The backseat of the car pinched the backs of my legs as I shifted them toward the window. The exposed flesh below my shorts had adhered to the pleather by a thin layer of perspiration.
The pain momentarily diverted my attention from the annoyance of the wind lashing my hair around my face. I want to crank the window all the way up, but the car isn't air-conditioned. We would suffocate.
I would have asked my parents the most pressing question of all for any under-12-year-old traveler ... but I could tell from my mother's expression in the rearview mirror that we were nowhere near there yet.
It's been 120 hours since we left New York and I know the reason my childhood memories have come flooding back is that I've spent ALL of them in the backseat as my car-sick-prone kids take turns riding "shotgun."

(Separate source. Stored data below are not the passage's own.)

Fatty Acid Degradation in Rothia dentocariosa
Subsystem of 2047.689 (emmamglass/PATHGENN), a genome-scale metabolic model of Rothia dentocariosa. It holds 7 reactions and 11 genes.
The model file names no subsystems; reactions are grouped by the subsystem or pathway that their identifiers have in BiGG, VMH, KEGG or MetaCyc.

reaction | equation | compartment | EC | gene rule | PMID
primary_alcohol:NAD+ oxidoreductase | 1-Alcohol + NAD <=> NADH + H+ + RCHO | cytosol | 1.1.1.1, 1.1.1.71 | ret:RHE_CH00460 or rdn:HMPREF0733_11029 or efq:DR75_2149 or blo:BL1090 or lfu:HR49_11570 or std:SPPN_10495 | -
Aldehyde:NAD+ oxidoreductase | RCHO + H2O + NAD <=> Fatty acid + NADH + 2 H+ | cytosol | 1.2.1.3, 1.2.1.5 | rdn:HMPREF0733_11439 or sld:T261_0279 | -
Butanoyl-CoA:oxygen 2-oxidoreductase | Butyryl-CoA + FAD <=> Crotonyl-CoA + FADH2 | cytosol | 1.3.3.6, 1.3.8.1, 1.3.99.- | fnu:FN1424 or rdn:HMPREF0733_11794 | -
Probable Enoyl-Coa Hydratase/Isomerase | H2O + Crotonyl-CoA <=> (S)-3-Hydroxybutyryl-CoA | cytosol | 4.2.1.-, 4.2.1.17, 4.2.1.55 | dex:HWD60_13890 | -
Lauroyl-CoA:(acceptor) 2,3-oxidoreductase | FADH2 + (2E)-Dodecenoyl-CoA => Lauroyl-CoA + FAD | cytosol | 1.3.3.6, 1.3.99.-, 1.3.99.13 | rdn:HMPREF0733_11794 | -
Octanoyl-CoA:oxygen 2-oxidoreductase | FADH2 + (2E)-Octenoyl-CoA => Octanoyl-CoA + FAD | cytosol | 1.3.3.6, 1.3.99.-, 1.3.99.13 | rdn:HMPREF0733_11794 | -
Decanoyl-CoA:(acceptor) 2,3-oxidoreductase | FADH2 + (2E)-Decenoyl-CoA => Decanoyl-CoA + FAD | cytosol | 1.3.3.6, 1.3.99.-, 1.3.99.13 | rdn:HMPREF0733_11794 | -

Genes: rdn:HMPREF0733_11439, sld:T261_0279, ret:RHE_CH00460, rdn:HMPREF0733_11029, efq:DR75_2149, blo:BL1090, lfu:HR49_11570, std:SPPN_10495, dex:HWD60_13890, fnu:FN1424, rdn:HMPREF0733_11794
Metabolic pathways - Streptomyces platensis (part 8 of 9)
KEGG pathway spla01100
Organism: Streptomyces platensis (Prokaryotes > Bacteria > Actinomycetota > Streptomyces)
Only part of this genome's gene assignments is listed here.

Further reactions:
UDP-glucose <=> alpha,alpha'-Trehalose 6-phosphate. UDP-glucose + alpha-D-Glucose 6-phosphate <=> UDP + alpha,alpha'-Trehalose 6-phosphate (R02737, EC 2.4.1.15). Catalysed by trehalose 6-phosphate synthase: CP981_23120.
alpha,alpha'-Trehalose 6-phosphate <=> alpha,alpha-Trehalose. alpha,alpha'-Trehalose 6-phosphate + H2O <=> alpha,alpha-Trehalose + Orthophosphate (R02778, EC 3.1.3.12). Catalysed by trehalose 6-phosphate phosphatase: otsB (CP981_23115).
Cellobiose <=> D-Glucose. Cellobiose + H2O <=> 2 D-Glucose (R00306, EC 3.2.1.21). Catalysed by beta-glucosidase: CP981_12375; beta-glucosidase: CP981_13010, CP981_34835.
Cellulose <=> Cellodextrin. Cellulose + H2O <=> Cellulose + Cellodextrin (R11307, EC 3.2.1.4). Catalysed by endoglucanase: CP981_14520, CP981_36515.
Cellodextrin <=> Cellobiose. Cellodextrin + (n-2) H2O <=> (n-2) D-Glucose + Cellobiose (R02887, EC 3.2.1.21). Catalysed by beta-glucosidase: CP981_12375; beta-glucosidase: CP981_13010, CP981_34835.
Cellodextrin <=> Cellobiose (R11308, EC 3.2.1.4). Catalysed by endoglucanase: CP981_14520, CP981_36515.
beta-D-Glucoside <=> D-Glucose. beta-D-Glucoside + H2O <=> D-Glucose + ROH (R03527, EC 3.2.1.21). Catalysed by beta-glucosidase: CP981_12375; beta-glucosidase: CP981_13010, CP981_34835.
D-Glucuronolactone <=> D-Glucarate. D-Glucuronolactone + NAD+ + 2 H2O <=> D-Glucarate + NADH + H+ (R02957, EC 1.2.1.3). Catalysed by aldehyde dehydrogenase (NAD+): CP981_08400, CP981_11735, CP981_21950, CP981_24535.
D-Glucarate <=> 5-Dehydro-4-deoxy-D-glucarate. D-Glucarate <=> 5-Dehydro-4-deoxy-D-glucarate + H2O (R02752, EC 4.2.1.40). Catalysed by glucarate dehydratase: CP981_13085.
5-Dehydro-4-deoxy-D-glucarate <=> 2,5-Dioxopentanoate. 5-Dehydro-4-deoxy-D-glucarate <=> 2,5-Dioxopentanoate + H2O + CO2 (R02279, EC 4.2.1.41). Catalysed by 5-dehydro-4-deoxyglucarate dehydratase: CP981_09410.
D-Glucarate <=> 2-Dehydro-3-deoxy-D-glucarate. D-Glucarate <=> 2-Dehydro-3-deoxy-D-glucarate + H2O (R08056, EC 4.2.1.40). Catalysed by glucarate dehydratase: CP981_13085.
O-Succinyl-L-homoserine <=> 2-Oxobutanoate. O-Succinyl-L-homoserine + H2O <=> 2-Oxobutanoate + Succinate + Ammonia (R00999, EC 2.5.1.48). Catalysed by cystathionine gamma-synthase: CP981_03625, CP981_24775.
O-Succinyl-L-homoserine <=> L-Homocysteine. O-Succinyl-L-homoserine + Hydrogen sulfide <=> L-Homocysteine + Succinate (R01288, EC 2.5.1.48). Catalysed by cystathionine gamma-synthase: CP981_03625, CP981_24775.
Indole-3-acetaldehyde <=> Indole-3-acetate. Indole-3-acetaldehyde + NAD+ + H2O <=> Indole-3-acetate + NADH + H+ (R02678, EC 1.2.1.3). Catalysed by aldehyde dehydrogenase (NAD+): CP981_08400, CP981_11735, CP981_21950, CP981_24535.
(Indol-3-yl)acetamide <=> Indole-3-acetate. (Indol-3-yl)acetamide + H2O <=> Indole-3-acetate + Ammonia (R03096, EC 3.5.1.4). Catalysed by amidase: CP981_04355, CP981_04490, CP981_08355, CP981_28695, CP981_31220, CP981_31515, CP981_32195.
(Indol-3-yl)acetamide <=> 3-Indoleacetonitrile. (Indol-3-yl)acetamide <=> 3-Indoleacetonitrile + H2O (R04020, EC 4.2.1.84). Catalysed by nitrile hydratase subunit alpha: CP981_10135.
L-Formylkynurenine <=> Formylanthranilate. L-Formylkynurenine + H2O <=> Formylanthranilate + L-Alanine (R03936, EC 3.7.1.3). Catalysed by kynureninase: kynU.
Anthranilate <=> L-Kynurenine. L-Kynurenine + H2O <=> Anthranilate + L-Alanine (R00987, EC 3.7.1.3). Catalysed by kynureninase: kynU.
3-Hydroxyanthranilate <=> Cinnavalininate. 2 3-Hydroxyanthranilate + 4 Oxygen <=> Cinnavalininate + 2 Superoxide + 2 Hydrogen peroxide + 2 H+ (R02670, EC 1.11.1.21, 1.11.1.6). Catalysed by catalase: CP981_25085, CP981_25885, CP981_30675; catalase-peroxidase: katG.
Nicotinate D-ribonucleotide <=> Nicotinate. Nicotinate D-ribonucleotide + Diphosphate + ADP + Orthophosphate <=> Nicotinate + 5-Phospho-alpha-D-ribose 1-diphosphate + ATP + H2O + H+ (R01724, EC 6.3.4.21). Catalysed by nicotinate phosphoribosyltransferase: CP981_03260, CP981_14795.
Nicotinate <=> Nicotinamide. Nicotinamide + H2O <=> Nicotinate + Ammonia (R01268, EC 3.5.1.19). Catalysed by nicotinamidase/pyrazinamidase: CP981_14800.
Nicotinate D-ribonucleotide <=> Deamino-NAD+. Deamino-NAD+ + H2O <=> AMP + Nicotinate D-ribonucleotide (R03004, EC 3.6.1.22). Catalysed by NAD+ diphosphatase: CP981_25740.
Nicotinate D-ribonucleotide <=> Nicotinate D-ribonucleoside. Nicotinate D-ribonucleotide + H2O <=> Nicotinate D-ribonucleoside + Orthophosphate (R03346, EC 3.1.3.5). Catalysed by 5'-nucleotidase: CP981_07505, CP981_22795; 5'-nucleotidase: CP981_14530.
Nicotinate D-ribonucleoside <=> Nicotinate. Nicotinate D-ribonucleoside + Orthophosphate <=> Nicotinate + alpha-D-Ribose 1-phosphate + H+ (R02295, EC 2.4.2.1). Catalysed by purine-nucleoside phosphorylase: CP981_24555.
NAD+ <=> NADP+. ATP + NAD+ <=> ADP + NADP+ (R00104, EC 2.7.1.23). Catalysed by NAD+ kinase: CP981_08850, CP981_31200.
NAD+ <=> Nicotinamide. NAD+ + Histone N6-acetyl-L-lysine + H2O <=> Nicotinamide + Histone-L-lysine + O-Acetyl-ADP-ribose + H+ (R10633, EC 2.3.1.286). Catalysed by NAD-dependent protein deacetylase/lipoamidase: CP981_31575.
NAD+ <=> Nicotinamide. NAD+ + Protein N6-acetyl-L-lysine + H2O <=> Nicotinamide + Protein lysine + O-Acetyl-ADP-ribose + H+ (R10634, EC 2.3.1.286). Catalysed by NAD-dependent protein deacetylase/lipoamidase: CP981_31575.
dGDP <=> dGTP. dGTP + Pyruvate <=> dGDP + Phosphoenolpyruvate (R01858, EC 2.7.1.40). Catalysed by pyruvate kinase: pyk.
dGDP <=> dGMP. ATP + dGMP <=> ADP + dGDP (R02090, EC 2.7.4.8). Catalysed by guanylate kinase: CP981_07035.
dCDP <=> dCMP. ATP + dCMP <=> ADP + dCDP (R01665, EC 2.7.4.25). Catalysed by CMP/dCMP kinase: CP981_08730.
Links Enzyme N6-(lipoyl)lysine + 4-Methyl-2-oxopentanoate and [Dihydrolipoyllysine-residue (2-methylpropanoyl)transferase] S-(3-methylbutanoyl)dihydrolipoyllysine. 4-Methyl-2-oxopentanoate + Enzyme N6-(lipoyl)lysine <=> [Dihydrolipoyllysine-residue (2-methylpropanoyl)transferase] S-(3-methylbutanoyl)dihydrolipoyllysine + CO2 (R01702, EC 1.2.4.4). Catalysed by 2-oxoisovalerate dehydrogenase E1 component subunit alpha: pdhA; 2-oxoisovalerate dehydrogenase E1 component subunit beta: CP981_19295, CP981_19360.
L-Alanine <=> Pyruvate. L-Alanine + NAD+ + H2O <=> Pyruvate + Ammonia + NADH + H+ (R00396, EC 1.4.1.1). Catalysed by alanine dehydrogenase: ald (CP981_08775).
L-Alanine <=> D-Alanine (R00401, EC 5.1.1.1). Catalysed by alanine racemase: alr (CP981_00760), alr (CP981_17135).
Formate <=> CO2. Formate + NAD+ <=> H+ + CO2 + NADH (R00519, EC 1.17.1.9). Catalysed by formate dehydrogenase: CP981_33365.
L-Citrulline <=> L-Arginine. L-Arginine + H2O <=> L-Citrulline + Ammonia (R00552, EC 3.5.3.6). Catalysed by arginine deiminase: CP981_29435.
4-Guanidinobutanamide <=> 4-Guanidinobutanoate. 4-Guanidinobutanamide + H2O <=> 4-Guanidinobutanoate + Ammonia (R03180, EC 3.5.1.4). Catalysed by amidase: CP981_04355, CP981_04490, CP981_08355, CP981_28695, CP981_31220, CP981_31515, CP981_32195.
L-Arginine <=> D-Arginine (R00567, EC 5.1.1.10). Catalysed by amino-acid racemase: CP981_01050.
D-Arginine <=> 5-Guanidino-2-oxopentanoate. D-Arginine + H2O + Oxygen <=> 5-Guanidino-2-oxopentanoate + Ammonia + Hydrogen peroxide (R02923, EC 1.4.3.3). Catalysed by D-amino-acid oxidase: CP981_32315.
Indole <=> L-Tryptophan. L-Serine + Indole <=> L-Tryptophan + H2O (R00674, EC 4.2.1.20). Catalysed by tryptophan synthase alpha chain: CP981_10065; tryptophan synthase beta chain: trpB.
Pyridoxal phosphate <=> Pyridoxamine phosphate. Pyridoxamine phosphate + H2O + Oxygen <=> Pyridoxal phosphate + Ammonia + Hydrogen peroxide (R00277, EC 1.4.3.5). Catalysed by pyridoxamine 5'-phosphate oxidase: CP981_16915, pdxH.
D-Gluconic acid <=> 6-Phospho-D-gluconate. ATP + D-Gluconic acid <=> ADP + 6-Phospho-D-gluconate (R01737, EC 2.7.1.12). Catalysed by gluconokinase: CP981_24300.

The designation, however, comes with the responsibilities of navigator, which attaches some degree of skill and the near-constant hazard of failure.
Let's just say I am content to slouch down in the back, where I can try to nap while the front seat passengers bicker between themselves about whether we are traveling north or south, and which exit is the one we should take: this one or the next?
I don't know how people do this. Go into a new place acting like it's no big deal. It seems we go from one hotel and its swimming spot to another hotel and swimming spot.
When we can't agree on things to do. The oldest wants to get dragged behind a boat as an already open parachute flings her into the air, while the youngest non-adventure seeker shames us with logic: "Who wants to go to an Adventure Park in 98-degree heat?"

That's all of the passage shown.